“Kami melihat bahwa banyak pelaku anarkisme berasal dari kalangan pelajar dan mahasiswa. Mereka pada dasarnya cerdas, punya potensi besar, tapi salah dalam memilih figur, salah menafsirkan perjuangan, dan yang paling utama: kurang mendapat perhatian serta arahan dari orang terdekat, termasuk orang tua,” ujar Hendra.
Polda Jabar mencatat bahwa sebagian pelaku yang diamankan terpapar paham-paham kekerasan melalui media sosial dan sebaran flyer digital yang bersifat provokatif. Ajakan-ajakan yang dikemas dalam bentuk “solidaritas”, “perlawanan”, dan “aksi turun ke jalan” kerap menyasar anak muda yang sedang mencari identitas sosialnya.
“Banyak dari mereka yang terjebak karena membaca flayer-flayer ajakan demo yang disebar di media sosial, tanpa memahami konteks dan konsekuensi hukumnya. Ini sangat berbahaya,” tambahnya.
Kabid Humas menegaskan pentingnya keterlibatan orang tua dalam membimbing anak-anak di era digital saat ini.
“Kami mengimbau kepada seluruh orang tua, jangan pernah merasa anak Anda aman hanya karena mereka ada di rumah atau kuliah. Pantau aktivitas digital mereka, ajak bicara secara terbuka, dan beri perhatian yang cukup. Anak-anak butuh figur dan arahan. Jika tidak dari orang tua, mereka akan mencarinya di luar — dan belum tentu itu baik.” tuturnya.
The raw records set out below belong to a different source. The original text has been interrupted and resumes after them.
Organism: Homo sapiens
Source: ChEA3 tissue library, all tissues
Content: genes co-expressed with the factor in samples of this tissue

Co-expressed genes (300):
TRIP11, TMEM263, CSNK1A1, DNAJC3, GOLGA4, FKBP9, CTAGE8, FAM114A1, PPP1CB, DST, CNOT4, CEP350, LOXL4, CDC42BPA, ITPRIPL2, RIN2, SEC22B, ANO5, FNIP1, SNX13, TTR, SCG5, ATL3, REEP3, GOLGB1,
RAB21, PTEN, CCDC102B, ROCK2, TMEM33, REV3L, PURA, DDR2, FAP, GCG, TGFB3, SKIC3, UBE3A, DNAJC16, UACA, CLOCK, INO80D, PHACTR2, CALU, SAR1A, UBA6, FGF7, TULP4, PAFAH1B2, CHGB,
RAB3B, WSB2, SSR1, FNDC3B, UBR3, CHD9, EDEM3, RAPH1, SNTB2, SAR1B, ARFGEF3, CPNE8, TMEM41B, PPFIBP1, C6orf62, ZMAT3, KANSL1L, GPATCH2, AKAP9, ZNF621, DSEL, PER2, ZBTB38, KTN1, CD59,
CALR4P, F10, LIMA1, PLOD2, RP11-72B4.2, TBL1XR1, ROCK1, RP11-357G3.2, PHTF2, SMAD5, KCNE4, RGPD5, ZBTB41, GK5, LPP, RASAL2, CHP1, GNG12, PARVA, EHBP1, USP53, CLIP1, AP000769.1, GLS, PDS5B,
CAPZA1, TEAD1, PGGT1B, SH3RF1, CPLANE1, CRYBG3, GOLIM4, CLMP, HCFC2, FER, MIER1, BMS1P9, LUM, CAST, RBMS3, KCNG3, CCDC186, N4BP2L2, RNF217, COPB1, ARID5B, ELL2, BCL10, PTPRG, CFL2,
EIF2AK2, RAB22A, RP11-460G11.2, BMPR2, CSPP1, KCNMB2, ITGB1, SLC41A2, IL6ST, SLC7A14, SGCE, VPS13C, SEC63, ALDH1L2, PCDHGA8, CDC42EP3, SLK, PALS2, CDH11, MOB1B, TLK1, UEVLD, SEC31A, SLC30A8, UBE4A,
CPSF2, RP11-665C16.1, PALLD, SSX2IP, ATP6V1C1, TM4SF4, DGKH, RP11-731C17.1, TTBK2, ZNF705EP, TACC1, CALD1, SPINK8, LIMCH1, ERBIN, SDCBP, RP11-492I2.1, ARHGAP5, NF1, ABCA5, HIGD1A, WNT4, ERCC6, UBE2W, CYSTM1,
RP11-385J1.3, WASHC4, GPD2, ARF6, GJA3, LXN, LARP4, PAPSS2, SRGAP2, NOSTRIN, DNAJC13, CNTN4, CRIM1, SCAF8, LAMP2, MBNL2, ZNF12, PIAS2, ARHGAP29, XRRA1, FBN1, RAI14, PKD2, MORF4L1, SLC2A13,
RNF13, LCLAT1, TSC1, SACS, CRYZ, RAB18, CTTN, CCDC50, HECTD1, ANKRD40, FXYD6-FXYD2, SLC35F5, GXYLT2, THUMPD1, SEC22A, MOCS2, PLD1, SLC30A7, ATRX, MFAP5, MOSPD2, MBOAT4, NFE2L3P1, RBM11, CCDC80,
TJP1, PPIC, ATR, RIF1, SMIM14, PHKG1, GPC6, ANXA5, DYNC2H1, PATJ, SGCB, PRRX1, RGPD6, UGCG, VPS41, PPP6R3, RIMS2, RALGAPA1, DSTN, TMF1, MYO9A, AC011742.3, AFF4, COBLL1, SGMS2,
BDP1, TOR1AIP2, PCSK2, TXNL1, FRMD6, TMEM45B, PGM3, KCNS2, VPS37A, DPH6, MAK16, CLCN3, SCAPER, FCHO2, STK3, DAB2, SFT2D2, SEPTIN11, ATP6V1D, FSIP2, SEMA5A, FKBP14, MIA2, KCTD12, PAPOLA,
ANKRD12, RPL23AP63, SSR3, SYNJ2, CYP20A1, PLA2R1, MTHFD2L, ADAMTS5, MYO6, DLG1, TAX1BP1, NFAT5, SERINC3, ABCA1, RSPH14, HIPK3, PAM, DYNLT3, TBC1D32, DIP2C, DCUN1D4, ZFX, RP1-224A6.8, ITGBL1, ATP10D

Transcription factor: EEA1 (early endosome antigen 1)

Polda Jabar juga mengajak seluruh elemen masyarakat, termasuk pendidik, tokoh agama, dan lingkungan kampus, untuk bersama-sama menangkal pengaruh paham kekerasan dan anarkisme dengan pendekatan edukatif dan preventif.
“Peringatan ini bukan hanya untuk pelaku, tapi untuk kita semua sebagai bangsa. Jangan biarkan generasi muda kita disesatkan oleh kemasan perjuangan yang menyesatkan,” tutup Kabid Humas.